Commentary

 

Three Feasts

By New Christian Bible Study Staff

A loaf of homemade bread.

The Children of Israel were told to keep three feasts each year - the feast of unleavened bread, the feast of first fruits, and the feast of ingathering. Should we still do that?

In Exodus 23:14-16, Moses receives the instructions about these feasts. Those three verses in Exodus comprise our brief story. Their inner meaning is explained in Arcana Coelestia 9286-9296.

There are three feasts. In the Word, the number three represents a completeness, a sense of things being covered from beginning to end. Our thankfulness to the Lord is supposed to keep going - to endure.

The first feast, of unleavened bread, stands for worship, for our thankfulness for the Lord's action in our minds to get rid of false ideas.

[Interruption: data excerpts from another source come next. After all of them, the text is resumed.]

Aminosugar metabolism in Staphylococcus aureus M0998
Subsystem of AGORA2 Staphylococcus aureus M0998, a genome-scale metabolic model of Staphylococcus aureus M0998, version 2.01. It holds 13 reactions and 16 genes.

- N-acetylneuraminate => N-acetyl-D-mannosamine + Pyruvate in the cytosol. N-Acetylneuraminate lyase (EC 4.1.3.3), encoded by U3W_RS16785.
- N-acetyl-D-mannosamine + ATP => N-acetyl-D-mannosamine 6-phosphate(2-) + ADP + H+ in the cytosol. N-Acetyl-D-Mannosamine Kinase (EC 2.7.1.60), encoded by U3W_RS16790.
- N-acetyl-D-mannosamine 6-phosphate(2-) <=> N-acetyl-D-glucosamine 6-phosphate(2-) in the cytosol. N-acetylmannosamine 6-phosphate epimerase (EC 5.1.3.9), encoded by U3W_RS16800.
- N-acetyl-D-glucosamine 6-phosphate(2-) + H2O => Acetate + D-Glucosamine 6-phosphate in the cytosol. N-Acetylglucosamine-6-Phosphate Deacetylase (EC 3.5.1.25), encoded by U3W_RS05240.
- D-Glucosamine 6-phosphate + H2O => D-Fructose 6-phosphate + Ammonium in the cytosol. Glucosamine-6-Phosphate Deaminase (EC 3.5.99.6), encoded by U3W_RS04590.
- D-Fructose 6-phosphate + L-glutamine => D-Glucosamine 6-phosphate + L-glutamate in the cytosol. Glutamine-Fructose-6-Phosphate Transaminase (EC 2.6.1.16), encoded by 1158705.3.1667.peg.
- H2O + UDP-N-acetyl-alpha-D-glucosamine(2-) <=> N-acetyl-D-mannosamine + H+ + UDP in the cytosol. UDP-N-acetyl-D-glucosamine 2-epimerase (Hydrolysis) (EC 3.2.1.183, 5.1.3.14, 5.1.3.7), encoded by U3W_RS16050 or U3W_RS16005 or U3W_RS12340.
- N-Acetyl-D-glucosamine 1-phosphate + H+ + UTP => Diphosphate + UDP-N-acetyl-alpha-D-glucosamine(2-) in the cytosol. UDP-N-Acetylglucosamine Diphosphorylase (EC 2.7.7.23), encoded by 1158705.3.20_5_4.peg.
- UDP-N-acetyl-alpha-D-glucosamine(2-) <=> UDP-N-acetyl-D-mannosamine in the cytosol. UDP-N-acetylglucosamine 2-epimerase (EC 5.1.3.14), encoded by U3W_RS12340 or U3W_RS16005 or U3W_RS16050.
- UDP-N-acetyl-D-mannosamine + Undecaprenyl diphospho N-acetyl-glucosamine <=> N-Acetyl-beta-D-mannosaminyl-1,4-N-acetyl-D- glucosaminyldiphosphoundecaprenol + H+ + UDP in the cytosol. beta-1,4-N-acetylmannosaminyltransferase (EC 2.4.1.187), encoded by U3W_RS04915.
- H2O + 2 NAD+ + UDP-N-acetyl-D-mannosamine => 3 H+ + 2 NADH + UDP-N-acetyl-D-mannosaminouronate in the cytosol. UDP-N-acetyl-D-mannosamine oxidoreductase (EC 1.1.1.336), encoded by U3W_RS16045.
- UDP-N-acetyl-alpha-D-glucosamine(2-) <=> UDP-N-acetyl-D-galactosamine(2-) in the cytosol. UDP-N-Acetylglucosamine 4-Epimerase (EC 5.1.3.7), encoded by U3W_RS16040 or U3W_RS15865.
- Phosphoenolpyruvate + UDP-N-acetyl-alpha-D-glucosamine(2-) <=> phosphate + UDP-N-acetyl-3-O-(1-carboxyvinyl)-D-glucosamine in the cytosol. UDP-N-acetylglucosamine 1-carboxyvinyltransferase (EC 2.5.1.7), encoded by U3W_RS12285 or U3W_RS12405.

Genes: U3W_RS16785, U3W_RS05240, U3W_RS16800, U3W_RS16790, U3W_RS04590, 1158705.3.1667.peg, U3W_RS04915, U3W_RS16045, U3W_RS12340, U3W_RS16005, U3W_RS16050, U3W_RS16040, U3W_RS15865, U3W_RS12285, U3W_RS12405, 1158705.3.20_5_4.peg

That enables us to start to receive good loves.

The second feast, of first fruits, relates to the planting of true ideas in that "soil" of initial loves for doing good.

The third feast, of harvest, or ingathering, stands for the time when, by applying our true ideas, we receive real good - loves of the neighbor and of the Lord - that become the middle of our lives. This is the state of rebirth, where we have - by working through the year (our lives), and enduring in thankfulness, allowed the Lord to get rid of our false ideas, and push our evil loves to the periphery, so that good can work, and be fruitful.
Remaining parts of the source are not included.